D'autres études ont été menées recemment, tant aux Etats-Unis qu'en Italie, qui aboutissent aux mêmes conclusions; par exemple The Lesbian AIDS project's women sex survey, à l'initiative d'Amber Hollibaugh, coordinatrice du LAP au Gay men's health center (document inédit multigraphié, présenté par Rebecca M. Young (5)), ou l'étude de R. Raiteri et coll. publiée en 1994 dans Genitourinary Medicine (6). Cette enquête trouve 6,1% de séropositives dans un échantillon de 181 lesbiennes, dont la quasi totalité sont des utilisatrices de drogues intraveineuses.

L'arbre cacherait la forêt, celle des autres comportements qui sont chez elles statistiquement plus fréquents que chez les hétérosexuelles. Plutôt que de se focaliser sur la transmission sexuelle entre femmes, il semble nécessaire de prendre la juste mesure des autres risques qu'elles encourent, risques souvent niés ou minimisés, et de tenter d'y remédier par une information appropriée. Une telle information s'est très lentement mise en place en France : une première brochure «Les lesbiennes et le sida» a vu le jour en 1989, éditée par l'ALS (Lyon). Elle a été suivie par quelques autres dont les plus récentes (1996) sont celle du groupe ARIS de Lyon «Sida, VIH, lesbiennes, protégez vous» et celle du groupe PILES (Prévention Information Lesbiennes et Sida) de l'association AIDES. Le mensuel du Centre Gai et Lesbien de Paris a publié un dossier sur les lesbiennes et le sida (7). De plus, le journal Lesbia a consacré à plusieurs reprises ses colonnes à des informations et a encarté des brochures.

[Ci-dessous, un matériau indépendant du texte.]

One subsystem of Rhodobacter_sphaeroides_metabolic_model_iRsp1140 (Fxe/biomodels), a genome-scale metabolic model of Cereibacter sphaeroides: 17 reactions and 28 genes.

reaction | equation | compartment | EC | gene rule | PMID
aldehyde dehydrogenase | D-Glyceraldehyde + NAD + H2O ⇌ D-Glycerate + NADH + 2 H | cytosol | - | RSP_4003 or RSP_3740 or RSP_2372 or RSP_1507 or RSP_1292 | -
aldehyde dehydrogenase | 4-Aminobutyraldehyde + NAD + H2O ⇌ 4-Aminobutanoate + NADH + 2 H | cytosol | - | RSP_4003 or RSP_3740 or RSP_2372 or RSP_1507 or RSP_1292 | -
phosphoglucomutase | D-Glucose1-phosphate ⇌ D-Glucose6-phosphate | cytosol | - | RSP_2883 | -
glucokinase | ATP + D-Glucose ⇌ ADP + D-Glucose6-phosphate + H | cytosol | - | RSP_2875 | -
glucose-6-phosphate isomerase | D-Glucose6-phosphate ⇌ D-Fructose6-phosphate | cytosol | - | RSP_2736 | -
6-phosphofructokinase | ATP + D-Fructose6-phosphate → ADP + D-Fructose1,6-bisphosphate + H | cytosol | - | RSP_2334 | -
glyceraldehyde-3-phosphate dehydrogenase | D-Glyceraldehyde3-phosphate + Orthophosphate + NAD ⇌ 3-Phospho-D-glyceroylphosphate + NADH + H | cytosol | - | RSP_2959 or RSP_4211 or RSP_3269 | -
phosphoglycerate kinase | ATP + 3-Phospho-D-glycerate ⇌ ADP + 3-Phospho-D-glyceroylphosphate | cytosol | - | RSP_4044 | -
phosphoglyceromutase | 2-Phospho-D-glycerate ⇌ 3-Phospho-D-glycerate | cytosol | - | RSP_0934 | -
phosphopyruvate hydratase | 2-Phospho-D-glycerate ⇌ Phosphoenolpyruvate + H2O | cytosol | - | RSP_2491 | -
pyruvate kinase | ADP + Phosphoenolpyruvate + H → ATP + Pyruvate | cytosol | - | RSP_1766 or RSP_1848 | -
pyruvate dehydrogenase | CoA + NAD + Pyruvate → Acetyl-CoA + CO2 + NADH | cytosol | - | (RSP_4047 and RSP_4049 and RSP_4050 and RSP_2968) or (RSP_4047 and RSP_4049 and RSP_4050 and RSP_0962) or (RSP_3974 and RSP_4050 and RSP_2968) | -
pyruvate kinase | GDP + Phosphoenolpyruvate + H → GTP + Pyruvate | cytosol | - | RSP_1766 or RSP_1848 | -
pyruvate kinase | dADP + Phosphoenolpyruvate + H → dATP + Pyruvate | cytosol | - | RSP_1766 or RSP_1848 | -
pyruvate kinase | dGDP + Phosphoenolpyruvate + H → dGTP + Pyruvate | cytosol | - | RSP_1766 or RSP_1848 | -
alcohol dehydrogenase class III | Ethanol + NAD ⇌ Acetaldehyde + NADH + H | cytosol | - | RSP_1824 or RSP_2576 or RSP_2799 or RSP_3537 | -
aldehyde dehydrogenase | Acetaldehyde + NAD + H2O ⇌ Acetate + NADH + 2 H | cytosol | - | RSP_4003 or RSP_3740 or RSP_2372 or RSP_1507 or RSP_1292 or RSP_3656 | -

Subsystem: Glycolysis / Gluconeogenesis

¬ Il serait aussi souhaitable que de telles enquêtes, tant épidémiologiques que sociologiques aient lieu en France, afin de connaître la situation de cette population. De plus, le nombre de lesbiennes ou de bisexuelles séropositives (dont nous n'avons en France aucune estimation, mais les éléments dont nous disposons à partir des enquêtes étrangères laissent présumer qu'il n'est pas nul) nécessite une prise en compte de cette réalité, tant dans la «communauté lesbienne» que dans les associations de lutte contre le sida, sans oublier les pouvoirs publics. - Brigitte Lhomond



1 - Doyal Lesley, Naidoo Jennie and Wilton Tamsin (eds) Aids, Setting a feminist agenda, Londres, Taylor and Francis, 1994 (en particulier Kitzinger Jenny, Visible and invisible women in Aids discourses, pp.95-109 et Richardson Diane, Inclusions and exclusions : lesbians, HIV and Aids, pp. 159-170).

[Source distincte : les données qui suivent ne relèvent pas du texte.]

179. MAR02939, EC 1.14.13.67
   H2O + NADP+ + 3beta-hydroxy-5-cholestenal ⇌ 2 H+ + NADPH + 3beta-hydroxy-5-cholestene-27-oate  (cytosol)
   Evidence: PMID 9660774

180. MAR02937
   H+ + NADPH + O2 + 3beta-hydroxy-5-cholestene-27-oate → H2O + NADP+ + 3beta,7alpha-dihydroxy-5-cholestenoate  (cytosol)
   Evidence: PMID 9660774

181. MAR01810, EC 1.14.13.67
   5beta-cholestan-3alpha,7alpha,12alpha-triol + H+ + NADPH + O2 → 5beta-cholestane-3alpha,7alpha,12alpha,25-tetrol + H2O + NADP+  (endoplasmic reticulum)
   Genes: CYP3A4
   Evidence: PMID 11454857, 9931427, 10706592

182. MAR01811, EC 1.14.13.15
   5beta-cholestane-3alpha,7alpha,12alpha,25-tetrol + H+ + NADPH + O2 → 5beta-cholestane-3alpha,7alpha,12alpha,24s,25-pentol + H2O + NADP+  (endoplasmic reticulum)
   Genes: CYP27A1
   Evidence: PMID 11454857

183. MAR01813, EC 1.1.1.-
   3alpha,7alpha,12alpha,25-tetrahydroxy-5beta-cholestane-24-one + H+ + NADPH ⇌ 5beta-cholestane-3alpha,7alpha,12alpha,24s,25-pentol + NADP+  (endoplasmic reticulum)
   Genes: (HSD17B8 and CBR4) or BDH2 or RDH13 or SDR9C7 or HSD11B1L or HSD3B7 or HTATIP2 or ADH5 or CTBP1 or HSD17B11 or SDR16C5 or HSD11B2 or RDH14 or SDR42E1 or RDH12 or RDH10 or WWOX or HSD17B14 or MDH1B or SDR42E2 or AKR1C1 or AKR1C4
   Evidence: PMID 9931427, 10706592

184. MAR01815, EC 1.14.13.67
   5beta-cholestane-3alpha,7alpha,12alpha,25-tetrol + H+ + NADPH + O2 → 5beta-cholestane-3alpha,7alpha,12alpha,23,25-pentol + H2O + NADP+  (endoplasmic reticulum)
   Genes: CYP3A4
   Evidence: PMID 10706592, 11454857, 9931427

185. MAR01817, EC 1.14.13.67
   5beta-cholestane-3alpha,7alpha,12alpha,25-tetrol + H+ + NADPH + O2 → 5beta-cholestane-3alpha,7alpha,12alpha,24r,25-pentol + H2O + NADP+  (endoplasmic reticulum)
   Genes: CYP3A4
   Evidence: PMID 11454857, 9931427, 10706592

186. MAR01819, EC 1.14.13.67
   5beta-cholestane-3alpha,7alpha,12alpha,25-tetrol + H+ + NADPH + O2 → 5beta-cholestane-3alpha,7alpha,12alpha,25,27-pentol + H2O + NADP+  (endoplasmic reticulum)
   Genes: CYP3A4
   Evidence: PMID 11454857, 9931427, 10706592

187. MAR01831, EC 1.14.13.17
   cholate + H2O + NADP+ → 3alpha,12alpha-dihydroxy-5beta-cholanate + H+ + NADPH + O2  (endoplasmic reticulum)
   Genes: CYP7A1
   Evidence: PMID 12393855, 11344576

188. MAR01833, EC 6.2.1.7
   3alpha,12alpha-dihydroxy-5beta-cholanate + ATP + CoA ⇌ AMP + deoxycholoyl-CoA + PPi  (endoplasmic reticulum)
   Genes: SLC27A2 or SLC27A5
   Evidence: PMID 6639941

189. MAR01837, EC 2.3.1.65
   CoA + H+ + taurodeoxycholate ⇌ deoxycholoyl-CoA + taurine  (peroxisome)
   Genes: BAAT
   Evidence: PMID 11980911, 11980911, 10884298

190. MAR01842, EC 6.2.1.-, 2.3.1.65
   AMP + H+ + PPi + taurolithocholate ⇌ ATP + lithocholate + taurine  (peroxisome)
   Genes: BAAT
   Evidence: PMID 11980911, 11980911

191. MAR01845, EC 6.2.1.-, 2.3.1.65
   AMP + glycolithocholate + H+ + PPi ⇌ ATP + glycine + lithocholate  (peroxisome)
   Genes: BAAT
   Evidence: PMID 11980911, 11980911

192. MAR01846, EC 2.8.2.14
   glycolithocholate + PAPS → H+ + PAP + sulfoglycolithocholate  (cytosol)
   Genes: SULT2A1

193. L-Cysteine:oxygen oxidoreductase, EC 1.13.11.20
   cysteine + O2 → 3-sulfinoalanine + 2 H+  (cytosol)
   Genes: CDO1
   Evidence: PMID 7524679

194. 3-sulfino-L-alanine carboxy-lyase, EC 4.1.1.15, 4.1.1.29
   3-sulfinoalanine + 2 H+ → CO2 + hypotaurine  (cytosol)
   Genes: GAD1 or CSAD or GADL1 or GAD2
   Evidence: PMID 1516767, 6128735, 6956856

2 - Diane Richardson Lesbians, sexuality and Aids lors du cycle du GREH «Jalons pour une approche des sexualités à l'époque du sida», Paris, Sorbonne, 9 fev. 1996.
3 - CHU SY. et al.
«Epidemiology of reported cases of AIDS in lesbians, United States, 1980-89»
Am J Pub Health, 1990, 80, 1380-1381
4 - B. Lhomond
«Lesbiennes : un risque moins sexuel que social»
Le Journal du Sida, 1992, 43-44, 43-44
5 - The Lesbian AIDS Project's Women Sex Survey, à l'initiative d'Amber Hollibaugh, coordinatrice du LAP au Gay Men's Health Center, document inédit multigraphié présenté par Rebecca M. Young, 1994, 38p.
6 - R. Raiteri, R. Fora, P. Gioannini et al.
«Seroprevalence, risk factors and attitude to HIV-1 in a representative sample of lesbians in Turin»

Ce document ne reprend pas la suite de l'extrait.